Dès son jeune âge il apprendra le coran avant d’aller aider son père Mohamed à cultiver. Véritable force de la nature, il sera embauché dans une entreprise de travaux routiers.Après le déclenchement de la guerre d’Algérie son géniteur rejoint le maquis où il tombera au champ d’honneur en 1956. Ahmed BENDRIMIAA qui travaillait encore dans la même société, subtilisait des bâtons de dynamite pour les remettre aux Moudjahidine avant que l’on ne s’aperçoive d’un manque au niveau du magasin des explosifs.

Ayant eu des échos des soupçons qui pesaient sur lui il rejoindra le maquis à la wilaya I en 1956 (Voir Photo) échappant de justesse à l’arrestation des gendarmes. Depuis, il multiplia ses actions contre les forces d’occupation et les colons des régions de Bordj Bou-Arréridj et Sétif devenant ainsi l’ennemi public le plus redouté et recherché.

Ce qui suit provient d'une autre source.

Organism: Homo sapiens
Source: Enrichr library BioPlex 2017
Set type: proteins that physically interact with the named protein or belong to its complex
Resource: http://bioplex.hms.harvard.edu/

Genes (33):
FLVCR1 XPO7 SAR1B HSDL1 ARF5 DNAAF5 ARL8A CXCR4 NR2F2 CYP2S1 GJA1 SLC7A2 RAB9A STEAP3 RPTOR SLC26A6 USP22 USP36 PDS5A SCAMP1 VANGL2 USP3 TMEM192 MTOR SLC6A8
SLC47A1 ARL2 RHOG SLC16A2 GLMN SLC44A1 ADIPOR1 RDH13

Gene list: NT5E
Organism: Rattus norvegicus
Source: miEAA, MirGeneDB node locus precursor

microRNAs (2):
- rno-mir-329
- rno-mir-872

microRNA set: Glires
Set: MLLT11
Species: Homo sapiens
Database: Harmonizome dataset Pathway Commons Protein-Protein Interactions
Description: myeloid/lymphoid or mixed-lineage leukemia (trithorax homolog, Drosophila); translocated to, 11. The gene variously symbolized ALL1, HRX, or MLL located on 11q23 has been demonstrated to be fused with a number of translocation partners in cases of leukemia. t(1;11)(q21;q23) translocations that fused the MLL gene to a gene on chromosomal band 1q21 in 2 infants with acute myelomonocytic leukemia have been demonstrated. The N-terminal portion of the MLL gene is critical for leukemogenesis in translocations involving band 11q23. This gene encodes 90 amino acids. It was found to be highly expressed in the thymus but not in peripheral lymphoid tissues. In contrast to its restricted distribution in normal hematopoietic tissue, this gene was expressed in all leukemic cell lines tested. [provided by RefSeq, Jul 2008] (NCBI Entrez Gene Database, 10962)
Link: http://www.ncbi.nlm.nih.gov/gene/10962
Set type: interacting protein
Association: protein-protein associations from low-throughput or high-throughput protein-protein interaction data
Measurement: association by data aggregation

Genes (310):
CHCHD6 AUP1 SFXN1 YBX1 TXN RAB14 HNRNPDL CCT2 ATP5PD RPS4X USP7 ATP2A2 CEPT1 TMED2 TUBB VDAC2 TNPO3 SLC37A4 EEF2 RPN1 TTC1 UFL1 RPL8 COXFA4 TUBB4B
XPO5 SEC61A1 COX4I1 PRKDC SCO2 RPL3 VAT1 SDF4 KPNB1 ERLIN2 TECR ACOT8 ALYREF SLC25A13 FAM186B HADHA ATP5MK ATP1B3 ENDOG ARL8A SDHA GNB3 SLC25A6 EIF4A1 PARP1
EEF1B2 PCBP2 ATP5F1D ELOC NDUFA5 RADX CLTA PPP2R5C NDUFAF4 RUVBL2 RPL35 PPP2R1B RPL26 NUP205 PTRH2 CSE1L NIPSNAP1 TUBA1A CDIPT DNAJC7 IARS1 PABPC1 NDUFS7 SRPRB SLC25A1
PCNA SSR1 STOML2 RAB11A ATP5MF SYNJ2BP NDUFS3 SLC25A12 RPL5 ASPH RPSA TIMM50 UQCRC1 PSMD2 RANBP1 MLF2 EIF2S1 VDAC1 YWHAB PHB2 BCAP31 TNS2 CYB5B SLC25A5 HNRNPK
MARS1 EMD TUBB6 SLC25A10 RPL19 STIP1 BSG PPP6C CCDC85C GTF3C5 DHRS7B XPOT NDUFA8 HM13 PRPS1 EPRS1 PHB1 DNAJA4 ATP5PO ZMPSTE24 EEF1G DPM1 AIFM1 VAMP3 COX5A
PCYOX1 XPO1 ATXN10 RPL7 ATP5PF RAB10 ATP5MG DHCR7 MMS19 AFG3L2 NDUFA13 SV2A HNRNPD ESYT2 SLC1A5 PNKD ACTB HADHB SLC3A2 RPS14 PPP2CB TNPO2 FANCI SLC25A11 FAM162A
RPLP1 BZW1 PCBP1 UBC SKP1 AGO2 CCT5 RAB21 SLC25A3 KRTCAP2 TMEM205 PHGDH PSMD6 GTF3C3 CYB5R3 CHCHD3 TM9SF2 UBE2C CANX C3 DHRS7 POLR2H NOMO3 HSP90AB1 YWHAZ
TARS2 RAB5C SYNGR1 RPL23 NDUFAF3 C1QBP RUVBL1 DNAJA1 ATP5F1A TMEM109 GID8 RPL15 SPTLC1 POLDIP2 TIMM10 COX6C RBBP4 COX17 TUBB3 LMAN2 DNAJC11 ATP1A1 STUB1 M6PR RPL22
ECPAS HSPA6 RPS3A ST13 RPL17 TMED10 CLPB VAPA MAD2L1 TOMM70 RAD23A LAMP1 TRIM28 BAX ATXN2L LMAN1 FANCD2 PGRMC2 KPNA2 NAP1L1 RPL21 RPN2 SCAMP3 RCN2 HSPBP1
MAIP1 NUCLEOLIN RAB1B TUBB4A BAG2 IMPDH2 SLC25A18 RANBP9 TMX1 CLPX GIGYF1 CHP1 ATP5F1C YWHAE SLC16A1 RFT1 RPL6 LETM1 XRCC5 SEC61B RPS6 RPL29 RPL23A AURKB SMC4
DNAJA2 CCDC47 CUL3 RPL36 RAB7A MTA2 ABHD12 RPL4 FKBP8 LYPLAL1 SRSF2 ZNG1F PPP2R1A VIM GCN1 EPHX1 HSP90AA1 IRS4 TOMM22 ARCN1 LRPPRC SSR4 TIMM23 ELOB CLPP
HACD3 RPL12 CALM1 TMEM33 RAB6A TFRC CCT7 SNRPF IRAK1 ATP5PB SACM1L OSBPL8 SEC22B STAT2 IMMT DAD1 RPS28 SLC25A4 RPS27 CCDC124 STAT3 RPL18 RPL13 PGRMC1 ALG1
UQCRC2 SSR3 HNRNPM SERBP1 HSD17B12 TUBB2A RPLP2 RPL27 CPT2 TAGLN2
Thyroid Carcinoma, Nonmedullary 1 (part 4 of 4)
Homo sapiens, Rat Genome Database disease ontology annotations

Identifier: DOID:9006971
Synonyms: NMTC1; NMTC3; THYROID CANCER, NONMEDULLARY, 1; THYROID CANCER, NONMEDULLARY, 3
Parent terms: is a papillary thyroid carcinoma
Evidence codes: IAGP association of genotype and phenotype

Genes annotated directly: IAGP from ClinVar, continued:
PRKCQ, PRKCSH, PRKCZ, PRKD3, PRKDC, PRKG1, PRKN, PRKRA, PRKX, PRMT1, PRMT2, PRMT2IP, PRMT3, PRMT7, PRMT8, PRND, PROCA1, PRODH, PROK1, PROM1, PROM2, PROP1, PROS1, PROSER1, PROSER3,
PRPF18, PRPF19, PRPF3, PRPF31, PRPF39, PRPF4, PRPF40A, PRPF40B, PRPF6, PRPF8, PRPS2, PRPSAP1, PRPSAP2, PRR12, PRR23E, PRR3, PRRC1, PRRC2A, PRRC2B, PRRC2C, PRRG1, PRRG2, PRRG3, PRRT1, PRRX1,
PRSS16, PRSS22, PRSS36, PRSS50, PRSS53, PRSS8, PRTFDC1, PRUNE1, PRUNE2, PRX, PRXL2B, PSAP, PSD, PSD2, PSD3, PSD4, PSEN1, PSEN2, PSG1, PSG11, PSG3, PSG7, PSG9, PSIP1, PSKH1,
PSMA1, PSMA2, PSMA3, PSMA7, PSMB1, PSMB10, PSMB2, PSMB6, PSMB7, PSMB8, PSMC3, PSMC4, PSMC5, PSMC6, PSMD10, PSMD11, PSMD12, PSMD13, PSMD14, PSMD3, PSMD4, PSMD6, PSMD8, PSMD9, PSME1,
PSME2, PSME3, PSME4, PSMG3, PSORS1C1, PSPC1, PSPH, PSPN, PSTPIP1, PTAR1, PTBP1, PTCD2, PTCH1, PTCHD1, PTCHD3, PTDSS1, PTGER3, PTGES2, PTGFRN, PTGIR, PTGIS, PTGR3, PTGS1, PTH1R, PTH2R,
PTHLH, PTK2, PTK2B, PTK7, PTN, PTOV1, PTP4A2, PTPA, PTPMT1, PTPN11, PTPN12, PTPN13, PTPN14, PTPN2, PTPN21, PTPN23, PTPN3, PTPN5, PTPN6, PTPN7, PTPN9, PTPRA, PTPRB, PTPRC, PTPRD,
PTPRF, PTPRG, PTPRH, PTPRJ, PTPRK, PTPRM, PTPRS, PTPRU, PTTG1IP, PUDP, PUF60, PUM2, PUM3, PURG, PUS10, PUS7, PUS7L, PVR, PWP1, PWP2, PWWP2A, PWWP3A, PWWP3B, PXDN, PXDNL,
PXK, PXN, PYCR1, PYCR2, PYCR3, PYGB, PYGL, PYGM, PYROXD2, PYY, QARS1, QPCT, QPRT, QRICH1, QRICH2, QRSL1, QSER1, QSOX1, QSOX2, QTGAL, QTMAN, QTRT1, QTRT2, R3HCC1L, R3HDM1,
R3HDM2, RAB10, RAB11A, RAB11FIP1, RAB11FIP4, RAB11FIP5, RAB13, RAB17, RAB18, RAB1A, RAB1B, RAB29, RAB2A, RAB2B, RAB31, RAB33A, RAB34, RAB35, RAB37, RAB39B, RAB3A, RAB3GAP1, RAB3GAP2, RAB3IL1, RAB40B,
RAB40C, RAB41, RAB5A, RAB8A, RAB8B, RAB9A, RAB9B, RABEP1, RABEP2, RABEPK, RABGAP1, RABGAP1L, RABGEF1, RABGGTA, RABGGTB, RABL3, RAC2, RACK1, RAD17, RAD18, RAD23A, RAD23B, RAD54B, RAD54L2, RAD9A,
RAD9B, RADX, RAI1, RAI14, RAI2, RALB, RALGAPA1, RALGAPA2, RALGAPB, RALGDS, RALGPS1, RALGPS2, RAMP2, RANBP17, RANBP2, RANBP3, RANBP9, RANGAP1, RAP1B, RAP1GAP, RAP1GAP2, RAP1GDS1, RAP2A, RAP2C, RAPGEF1,
RAPGEF3, RAPGEF4, RAPGEF5, RAPGEF6, RAPH1, RAPSN, RARA, RARRES2, RARS1, RARS2, RASA2, RASA3, RASAL1, RASAL2, RASAL3, RASEF, RASGEF1A, RASGEF1C, RASGRF1, RASGRP1, RASGRP4, RASIP1, RASL11A, RASL12, RASSF3,
RASSF4, RASSF5, RASSF6, RASSF7, RAVER1, RB1CC1, RBBP5, RBBP7, RBBP8NL, RBCK1, RBFOX2, RBIS, RBKS, RBL1, RBL2, RBM10, RBM11, RBM15, RBM17, RBM19, RBM23, RBM26, RBM28, RBM3, RBM33,
RBM39, RBM41, RBM44, RBM45, RBM47, RBM48, RBM5, RBM6, RBM7, RBMS1, RBMX, RBMX2, RBP7, RBPJ, RBPMS, RBSN, RC3H1, RC3H2, RCAN1, RCAN3, RCBTB1, RCBTB2, RCC1, RCC1L, RCE1,
RCN2, RCOR1, RCOR2, RCOR3, RCSD1, RDH8, RDM1, REC8, RECQL4, RECQL5, REEP1, REEP2, REEP3, REEP5, REG4, RELA, RELB, RELCH, RELN, RELT, RENBP, REPS2, RERE, RESF1, RETREG2,
Organism: Homo sapiens
Source: Enrichr library DisGeNET
Set type: genes associated with a disease
Resource: https://www.disgenet.org

Genes (24):
- TST (thiosulfate sulfurtransferase)
- MFSD8 (major facilitator superfamily domain containing 8)
- GUCA1A (guanylate cyclase activator 1A)
- CTNNA1 (catenin alpha 1)
- ECM1 (extracellular matrix protein 1)
- ELOVL4 (ELOVL fatty acid elongase 4)
- CDH3 (cadherin 3)
- ATXN7 (ataxin 7)
- PRPH (peripherin)
- GUCA2A (guanylate cyclase activator 2A)
- CRX (cone-rod homeobox)
- EGF (epidermal growth factor)
- EFEMP1 (EGF-like fibulin extracellular matrix protein 1)
- ABCA4 (ATP binding cassette subfamily A member 4)
- PRPH2 (peripherin 2)
- RP1L1 (RP1 like 1)
- ALDH3A2 (aldehyde dehydrogenase 3 family member A2)
- RPE (ribulose-5-phosphate-3-epimerase)
- ROM1 (retinal outer segment membrane protein 1)
- RDH5 (retinol dehydrogenase 5)
- TIMP3 (TIMP metallopeptidase inhibitor 3)
- MCDR1
- IMPG1 (interphotoreceptor matrix proteoglycan 1)
- PROM1 (prominin 1)

Gene set: Hereditary macular dystrophy
dystonia 28, childhood-onset
Rattus norvegicus, Alliance of Genome Resources disease annotations

A dystonia characterized by onset of progressive dystonia in the first decade of life resulting in gait upper limbs, neck, and orofacial region difficulties, elongated face with bulbous nose, some have abnormal eye movements and potential delayed motor and/or cognitive development with mild intellectual disability that has material basis in heterozygous mutation in the KMT2B gene on chromosome 19p13.

Identifier: DOID:0060936
Synonyms: DYT28
Parent terms: is a autosomal dominant disease; is a dystonia
Evidence codes: IEA electronic annotation

Associated genes (1):
- Kmt2b (lysine methyltransferase 2B): implicated via orthology, IEA based on KMT2B (Hsa)
# CDK9

Organism: Homo sapiens
Source: miEAA, miRTarBase mature

microRNAs (53):
hsa-miR-4282, hsa-miR-26b-5p, hsa-miR-1825, hsa-miR-3613-3p, hsa-miR-5695, hsa-miR-660-3p, hsa-miR-1281, hsa-miR-519e-5p, hsa-miR-4465, hsa-miR-874-3p, hsa-miR-6840-3p, hsa-miR-4667-3p, hsa-miR-4695-3p, hsa-miR-191-5p, hsa-miR-1304-3p, hsa-miR-4772-3p, hsa-miR-550b-3p, hsa-miR-7846-3p, hsa-miR-1-3p, hsa-miR-5694, hsa-miR-6086, hsa-miR-4290, hsa-miR-658, hsa-miR-519d-5p, hsa-miR-6778-3p,
hsa-miR-199a-5p, hsa-miR-6848-3p, hsa-miR-6516-5p, hsa-miR-16-5p, hsa-miR-3663-5p, hsa-miR-199b-5p, hsa-miR-1297, hsa-miR-6827-3p, hsa-miR-92a-3p, hsa-miR-3157-5p, hsa-miR-371b-3p, hsa-miR-8080, hsa-miR-6807-5p, hsa-miR-6843-3p, hsa-miR-3925-3p, hsa-miR-377-5p, hsa-miR-193b-3p, hsa-miR-4485-5p, hsa-miR-6890-3p, hsa-miR-6787-3p, hsa-miR-26a-5p, hsa-miR-6736-3p, hsa-miR-515-5p, hsa-miR-5000-5p, hsa-miR-340-3p,
hsa-miR-455-3p, hsa-miR-4691-3p, hsa-miR-6895-3p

Les habitants de Bordj El-Ghedir, Ghilassa, Ras El-Oued, Ain-Oulmène, Ain-Azel, Ouled-Tebbane, Sétif et d’autres localités du pays (Constantine, Khenchela, Batna etc...) connaissaient la bravoure et la vivacité de son esprit d’initiative. Il était un Moudjahid itinérant, car jouissant de la confiance de ses responsables. En 1957, après avoir effectué une opération réussie contre un colon virulent et raciste à Bendiab (SETIF)il sera blessé par balle pas ce dernier. Quelques temps après il sera arrêté et incarcéré à la maison d’arrêt de Sétif d’où il s’échappera pour retourner dans le maquis où il apprendra la mort de son frère Said.

Après plusieurs faits d’armes, en 1959 en tentant de saboter la centrale électrique à l’entrée Est de Sétif, il est mortellement touché par les forces de l’ordre colonial postées dans l’entourage de cet édifice stratégique.

Trente quatre ans après l’indépendance, le 31 Octobre 1993, son corps enterré à Sidi-Said (Voir photo) sera exhumé pour être mis en terre au cimetière de Ghilassa (B.B.A) auprès de son père et son frère et les autres Chouada.

Son fils Nacer qui n’a eu cesse de chercher la tombe de son père qu’il n’a connu qu’à travers des photos réussira à la trouver et sera confronté à beaucoup de difficultés auprès des services concernés de la Wilaya de BBA pour le transfert du corps. Ne lâchant pas prise, il obtiendra satisfaction auprès des ,responsables à Sétif.
De nos jours, deux (02) écoles primaires, l’une à la cité du 20 Août 1955 (dite 1000 logts) à Sétif, l’autre à Ain-Oulmène ainsi qu’une rue dans la même ville (Ain-Oulmène), ainsi qu’un lycée à Bordj El-Ghedir portent et immortalisent le nom de ce Chahid.

Légende :
On reconnait Ahmed BENDRIMIAA avec sa kachabia rayée à l’avant de la photo avec ses frères d’armes au maquis.
On voit son fils Nacer près de la tombe de son père au cimetière de Sidi-Said à Sétif.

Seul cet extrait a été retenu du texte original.